Exercise description:
Copy down all of the data underneath, exactly as shown.

________________________

Protein homeostasis > proteolysis (264):
spipo0g0001200, spipo0g0029800, spipo0g0029900, spipo0g0034300, spipo0g0044000, spipo0g0053700, spipo0g0093900, spipo0g0127300, spipo0g0150700, spipo0g0169000, spipo10g0007100, spipo10g0013000, spipo10g0015500, spipo10g0030500, spipo10g0031400, spipo10g0031500, spipo10g0031600, spipo10g0031700, spipo10g0031800, spipo10g0032000, spipo10g0032600, spipo10g0042500, spipo10g0046500, spipo10g0048100, spipo11g0005600,
spipo11g0005800, spipo11g0006700, spipo11g0016400, spipo11g0020200, spipo11g0020300, spipo11g0020700, spipo11g0021800, spipo11g0021900, spipo11g0029500, spipo11g0030500, spipo11g0033900, spipo11g0035500, spipo11g0039000, spipo11g0050700, spipo11g0050800, spipo11g0050900, spipo12g0003200, spipo12g0008800, spipo12g0026000, spipo12g0026100, spipo12g0026200, spipo12g0026300, spipo12g0026400, spipo12g0026500, spipo12g0026600,
spipo12g0026800, spipo12g0026900, spipo12g0027400, spipo12g0027600, spipo12g0027700, spipo12g0028200, spipo12g0045400, spipo12g0047000, spipo12g0050400, spipo12g0050500, spipo13g0002300, spipo13g0005600, spipo13g0012100, spipo13g0032200, spipo13g0040000, spipo14g0015300, spipo14g0015700, spipo14g0019300, spipo14g0026800, spipo14g0038200, spipo15g0006200, spipo15g0006300, spipo15g0008100, spipo15g0024100, spipo15g0024600,
spipo15g0029600, spipo15g0040800, spipo15g0048400, spipo16g0000500, spipo16g0002000, spipo16g0011200, spipo16g0014800, spipo16g0031200, spipo16g0056600, spipo17g0005900, spipo17g0007200, spipo17g0008900, spipo17g0017000, spipo17g0018400, spipo17g0019800, spipo17g0021100, spipo17g0026100, spipo18g0016200, spipo18g0020100, spipo18g0031100, spipo18g0034500, spipo19g0000900, spipo19g0026500, spipo19g0029100, spipo19g0036000,
spipo1g0000500, spipo1g0000700, spipo1g0002700, spipo1g0008000, spipo1g0013100, spipo1g0020700, spipo1g0027900, spipo1g0028600, spipo1g0028900, spipo1g0031800, spipo1g0045400, spipo1g0060500, spipo1g0067100, spipo1g0069900, spipo1g0070000, spipo1g0081400, spipo1g0081500, spipo1g0086800, spipo1g0090700, spipo1g0092200, spipo1g0092500, spipo1g0098900, spipo1g0099000, spipo1g0103900, spipo1g0104500,
spipo1g0105400, spipo21g0002200, spipo21g0028700, spipo21g0029200, spipo21g0033200, spipo21g0035100, spipo21g0037700, spipo22g0000800, spipo22g0012800, spipo22g0026200, spipo22g0036600, spipo23g0005700, spipo23g0014800, spipo23g0016100, spipo23g0021700, spipo23g0030500, spipo23g0034300, spipo24g0004700, spipo24g0011800, spipo24g0021100, spipo25g0007800, spipo25g0013800, spipo25g0014000, spipo25g0014300, spipo26g0004900,
spipo26g0027400, spipo26g0028500, spipo26g0028600, spipo27g0008000, spipo28g0026800, spipo29g0002300, spipo2g0022000, spipo2g0046800, spipo2g0047400, spipo2g0049600, spipo2g0050500, spipo2g0050600, spipo2g0052800, spipo2g0052900, spipo2g0053000, spipo2g0053100, spipo2g0053300, spipo2g0053400, spipo2g0053500, spipo2g0053600, spipo2g0054000, spipo2g0054100, spipo2g0054200, spipo2g0054300, spipo2g0054500,
spipo2g0054600, spipo2g0054700, spipo2g0054800, spipo2g0069100, spipo2g0072500, spipo2g0073600, spipo2g0074200, spipo2g0084000, spipo2g0090700, spipo2g0092000, spipo2g0096100, spipo2g0100700, spipo2g0102400, spipo2g0109000, spipo2g0124400, spipo2g0125400, spipo32g0006200, spipo3g0024300, spipo3g0024600, spipo3g0035100, spipo3g0050400, spipo3g0061600, spipo3g0066400, spipo3g0075000, spipo3g0075300,
spipo3g0079900, spipo3g0081200, spipo3g0082700, spipo3g0105000, spipo3g0111300, spipo4g0006700, spipo4g0007000, spipo4g0007100, spipo4g0014800, spipo4g0031300, spipo4g0032200, spipo4g0036900, spipo4g0043500, spipo4g0052800, spipo4g0061900, spipo4g0062000, spipo4g0083200, spipo4g0091100, spipo4g0100400, spipo4g0113800, spipo5g0015100, spipo5g0024400, spipo5g0056700, spipo5g0069600, spipo5g0070000,
spipo5g0070200, spipo5g0077300, spipo6g0013000, spipo6g0013800, spipo6g0013900, spipo6g0015600, spipo6g0024300, spipo6g0043200, spipo6g0052900, spipo6g0072600, spipo7g0049900, spipo7g0051200, spipo7g0068800, spipo8g0004100, spipo8g0005700, spipo8g0028400, spipo8g0032700, spipo8g0043000, spipo8g0045800, spipo8g0055600, spipo8g0067400, spipo8g0070700, spipo9g0006800, spipo9g0007000, spipo9g0013800,
spipo9g0014000, spipo9g0024900, spipo9g0026700, spipo9g0036400, spipo9g0036600, spipo9g0036700, spipo9g0040900, spipo9g0048500, spipo9g0049900, spipo9g0052100, spipo9g0054700, spipo9g0056800, spipo9g0062300, yp_004769653.1

Protein homeostasis > protein storage (12):
- spipo0g0164600
- spipo11g0064200
- spipo16g0001500
- spipo16g0052600
- spipo16g0052800
- spipo16g0052900
- spipo18g0033600
- spipo1g0004600
- spipo21g0033400
- spipo22g0024700
- spipo2g0101100
- spipo3g0091400

Protein homeostasis > protein repair (2):
spipo4g0038500, spipo9g0066000

Identifier: 19
Child terms with annotated genes: Protein homeostasis > protein quality control (105); Protein homeostasis > ubiquitin-proteasome system (453); Protein homeostasis > autophagy (39); Protein homeostasis > proteolysis (264); Protein homeostasis > protein storage (12); Protein homeostasis > protein repair (2)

________________________

Response:
Protein homeostasis > proteolysis (264):
spipo0g0001200, spipo0g0029800, spipo0g0029900, spipo0g0034300, spipo0g0044000, spipo0g0053700, spipo0g0093900, spipo0g0127300, spipo0g0150700, spipo0g0169000, spipo10g0007100, spipo10g0013000, spipo10g0015500, spipo10g0030500, spipo10g0031400, spipo10g0031500, spipo10g0031600, spipo10g0031700, spipo10g0031800, spipo10g0032000, spipo10g0032600, spipo10g0042500, spipo10g0046500, spipo10g0048100, spipo11g0005600,
spipo11g0005800, spipo11g0006700, spipo11g0016400, spipo11g0020200, spipo11g0020300, spipo11g0020700, spipo11g0021800, spipo11g0021900, spipo11g0029500, spipo11g0030500, spipo11g0033900, spipo11g0035500, spipo11g0039000, spipo11g0050700, spipo11g0050800, spipo11g0050900, spipo12g0003200, spipo12g0008800, spipo12g0026000, spipo12g0026100, spipo12g0026200, spipo12g0026300, spipo12g0026400, spipo12g0026500, spipo12g0026600,
spipo12g0026800, spipo12g0026900, spipo12g0027400, spipo12g0027600, spipo12g0027700, spipo12g0028200, spipo12g0045400, spipo12g0047000, spipo12g0050400, spipo12g0050500, spipo13g0002300, spipo13g0005600, spipo13g0012100, spipo13g0032200, spipo13g0040000, spipo14g0015300, spipo14g0015700, spipo14g0019300, spipo14g0026800, spipo14g0038200, spipo15g0006200, spipo15g0006300, spipo15g0008100, spipo15g0024100, spipo15g0024600,
spipo15g0029600, spipo15g0040800, spipo15g0048400, spipo16g0000500, spipo16g0002000, spipo16g0011200, spipo16g0014800, spipo16g0031200, spipo16g0056600, spipo17g0005900, spipo17g0007200, spipo17g0008900, spipo17g0017000, spipo17g0018400, spipo17g0019800, spipo17g0021100, spipo17g0026100, spipo18g0016200, spipo18g0020100, spipo18g0031100, spipo18g0034500, spipo19g0000900, spipo19g0026500, spipo19g0029100, spipo19g0036000,
spipo1g0000500, spipo1g0000700, spipo1g0002700, spipo1g0008000, spipo1g0013100, spipo1g0020700, spipo1g0027900, spipo1g0028600, spipo1g0028900, spipo1g0031800, spipo1g0045400, spipo1g0060500, spipo1g0067100, spipo1g0069900, spipo1g0070000, spipo1g0081400, spipo1g0081500, spipo1g0086800, spipo1g0090700, spipo1g0092200, spipo1g0092500, spipo1g0098900, spipo1g0099000, spipo1g0103900, spipo1g0104500,
spipo1g0105400, spipo21g0002200, spipo21g0028700, spipo21g0029200, spipo21g0033200, spipo21g0035100, spipo21g0037700, spipo22g0000800, spipo22g0012800, spipo22g0026200, spipo22g0036600, spipo23g0005700, spipo23g0014800, spipo23g0016100, spipo23g0021700, spipo23g0030500, spipo23g0034300, spipo24g0004700, spipo24g0011800, spipo24g0021100, spipo25g0007800, spipo25g0013800, spipo25g0014000, spipo25g0014300, spipo26g0004900,
spipo26g0027400, spipo26g0028500, spipo26g0028600, spipo27g0008000, spipo28g0026800, spipo29g0002300, spipo2g0022000, spipo2g0046800, spipo2g0047400, spipo2g0049600, spipo2g0050500, spipo2g0050600, spipo2g0052800, spipo2g0052900, spipo2g0053000, spipo2g0053100, spipo2g0053300, spipo2g0053400, spipo2g0053500, spipo2g0053600, spipo2g0054000, spipo2g0054100, spipo2g0054200, spipo2g0054300, spipo2g0054500,
spipo2g0054600, spipo2g0054700, spipo2g0054800, spipo2g0069100, spipo2g0072500, spipo2g0073600, spipo2g0074200, spipo2g0084000, spipo2g0090700, spipo2g0092000, spipo2g0096100, spipo2g0100700, spipo2g0102400, spipo2g0109000, spipo2g0124400, spipo2g0125400, spipo32g0006200, spipo3g0024300, spipo3g0024600, spipo3g0035100, spipo3g0050400, spipo3g0061600, spipo3g0066400, spipo3g0075000, spipo3g0075300,
spipo3g0079900, spipo3g0081200, spipo3g0082700, spipo3g0105000, spipo3g0111300, spipo4g0006700, spipo4g0007000, spipo4g0007100, spipo4g0014800, spipo4g0031300, spipo4g0032200, spipo4g0036900, spipo4g0043500, spipo4g0052800, spipo4g0061900, spipo4g0062000, spipo4g0083200, spipo4g0091100, spipo4g0100400, spipo4g0113800, spipo5g0015100, spipo5g0024400, spipo5g0056700, spipo5g0069600, spipo5g0070000,
spipo5g0070200, spipo5g0077300, spipo6g0013000, spipo6g0013800, spipo6g0013900, spipo6g0015600, spipo6g0024300, spipo6g0043200, spipo6g0052900, spipo6g0072600, spipo7g0049900, spipo7g0051200, spipo7g0068800, spipo8g0004100, spipo8g0005700, spipo8g0028400, spipo8g0032700, spipo8g0043000, spipo8g0045800, spipo8g0055600, spipo8g0067400, spipo8g0070700, spipo9g0006800, spipo9g0007000, spipo9g0013800,
spipo9g0014000, spipo9g0024900, spipo9g0026700, spipo9g0036400, spipo9g0036600, spipo9g0036700, spipo9g0040900, spipo9g0048500, spipo9g0049900, spipo9g0052100, spipo9g0054700, spipo9g0056800, spipo9g0062300, yp_004769653.1

Protein homeostasis > protein storage (12):
- spipo0g0164600
- spipo11g0064200
- spipo16g0001500
- spipo16g0052600
- spipo16g0052800
- spipo16g0052900
- spipo18g0033600
- spipo1g0004600
- spipo21g0033400
- spipo22g0024700
- spipo2g0101100
- spipo3g0091400

Protein homeostasis > protein repair (2):
spipo4g0038500, spipo9g0066000

Identifier: 19
Child terms with annotated genes: Protein homeostasis > protein quality control (105); Protein homeostasis > ubiquitin-proteasome system (453); Protein homeostasis > autophagy (39); Protein homeostasis > proteolysis (264); Protein homeostasis > protein storage (12); Protein homeostasis > protein repair (2)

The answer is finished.